◆ Work order: From the entries below, copy every line that has the word "expressed".
*** Begin section ***
# BHLHE23 (basic helix-loop-helix family member e23)

Organism: Homo sapiens
Source: ChEA3 tissue library, prostate
Content: genes co-expressed with the factor in samples of this tissue

Co-expressed genes (300):
RPL7P2, HIGD1AP5, RP11-693J15.3, AP002530.2, RP11-93I21.2, AC079354.6, CRYGFP, RP11-112N19.1, CTC-281F24.2, RP11-66N11.6, BOLA3P2, MYF5, RP1-37N7.5, RP4-718P11.1, RPS20P20, RPS5P2, OR7E140P, RPL17P45, RPL31P33, C7orf57, NDUFA5P11, AVP, KRTAP10-10, VDAC1P9, RP11-589C21.1,
YWHAQP6, CTBP2P5, CHCHD2P7, CLMB, GAPDHP49, PRMT8, RP11-368P15.1, RP11-618K16.4, RP11-137F15.1, BRD7P6, AC117947.1, CERS3, LAMTOR3P1, RP11-69L16.3, RP11-677O4.4, RPL23AP89, RP11-83M16.4, NANOGP2, NKAIN4, TMSB4XP1, AC003005.4, RP11-1060J15.5, KRT31, LGALS7B, SPX,
RPL21P40, FTH1, RP11-107K17.2, TAC3, LGALS7, ARTN, PPY, RAB38, AF013593.1, RPL36AP39, RPL17P3, RAB32, PRSS3P2, MORF4L1P7, AC007041.2, RP11-317B7.2, GAST, BLOC1S2, CTD-2282P23.1, RP11-553E24.1, RPL21P47, UBA52P7, RP11-221H10.2, HSPE1P1, RP11-810D13.1,
TXNP1, RPL31P3, HIPK4, UNGP3, MAP1LC3B, KRT17, RPS6P2, CAVIN3, COPZ2, RBM43P1, SPAM1, AVPI1, GJB6, CAPNS2, OR2S1P, LCE3D, SULT1E1, PYCARD, RP11-815I9.5, RP11-632K20.8, MTND1P4, RP11-124D9.1, PRELID1P4, RAET1G, RHBDL1,
TPT1P7, RPL23AP44, RP11-638I2.10, AC000081.2, SUGCT, AC005017.2, RP11-95M15.2, MMP28, MFAP2, RP11-435P24.2, EEF1B2P4, CPA2, RPL17P37, DLK2, RP13-228J13.5, RPL32P33, RHOD, AC005838.2, RNF128, RP11-241F15.5, OPRPN, PPP1R14C, DCP1B, STK33P1, AP3S1,
SDF2L1, HSF2BP, PDCL3P5, SERP2, RP11-217O12.1, EREG, AC022819.1, DERA, KRT18P33, RP11-445N18.3, GJB5, SERPINB5, PHLDA2, AC009133.22, IGKV1OR2-108, CDA, RP11-161H23.8, ST6GALNAC2, RP11-744D14.1, ZCCHC13, RP11-112N19.2, CDH16, PFN1P9, RP11-927P21.4, LCE1C,
COMMD8, OR4P1P, LRRC37A14P, KRT10, GSTP1, RPL21P112, YWHAZP7, SERPINE2, ELOCP23, ATP6V0CP3, AC009518.3, RP11-81H14.4, FEZ1, SDR9C7, AC006133.3, ETHE1, CITED4, RGS20, C1orf122, ACTR3BP4, DUSP14, C8orf44-SGK3, SLC2A9, IGHVIII-11-1, TANK,
STX8P1, CH17-184J24.3, CH17-184J24.4, CH17-220P3.1, CH17-220P3.2, CH17-220P3.3, HNRNPA1P19, SERF1AP1, MRPS5P4, TNFSF12-TNFSF13, OR10Y1P, RP11-118N24.2, RP11-1O7.1, TRBV8-1, NCK1, RPL32P28, SH3BGRL3, STARP1, C4BPAP2, RP3-472M2.2, LGALS9B, PYROXD1, SNX24, FAM89A, SNX7,
ZDHHC20P1, GAPDHP24, MAP3K7CL, RPS10P16, DEFB104A, CAV2, RP11-212F11.1, HLA-DQB3, RPL30P7, ATP5MC1P6, RPL21P134, RTTN, TUBB4BP4, RP11-498M14.2, ATP1B3P1, SUPT20HL1, HSPA8P19, RP11-292K15.1, SLC31A2, EEF1A1P40, RPSAP51, AC092013.1, RP11-107P7.2, ETNK2, RP3-522P13.1,
CMC4, KRTAP13-5P, BET1, DEFB104B, SSX14P, RP11-758B24.1, FKBP1B, MT1P1, GU182355.5, CT47A6, C8orf88, GU182353.5, RP11-710M11.1, KYAT3, ELOCP14, ELOCP7, AC004231.7, RP11-443C10.3, RP11-170L3.6, RP11-101K23.1, RP5-988G15.1, RP13-526J3.1, GPM6BP1, GPM6BP2, RP11-252P18.1,
RFPL4AP7, AC053503.2, RP4-668E10.2, AC006153.3, GUCY2F, TRBV12-1, CNN2P1, CAPG, RP4-810F7.1, ARPC1B, GPR87, IFNA11P, RP11-179G8.1, ARAFP3, SELENOK, RP11-432M8.20, RP11-88H1.1, RP11-14J7.1, XRCC6P3, IGLV3-7, AL591704.9, RND3, NPS, AL050303.12, AREG,
RP11-401F2.2, RP11-368N21.1, PPIAP17, KB-288A10.19, RP11-599B13.6, RAB11AP2, CTD-2008P7.7, AC007557.5, GAPDHP56, RPS7P8, CFAP46, RP11-109F19.1, RP11-439A17.5, CTD-2526A2.5, RP11-113C12.8, KB-1410C5.4, MED15P4, CXCL2, NDUFAB1P1, RP11-390F10.3, RP11-813B8.2, RP11-167P23.2, KLC3, RRAD, RP11-768G3.1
*** End section ***
◆ Your response:
Content: genes co-expressed with the factor in samples of this tissue
Co-expressed genes (300):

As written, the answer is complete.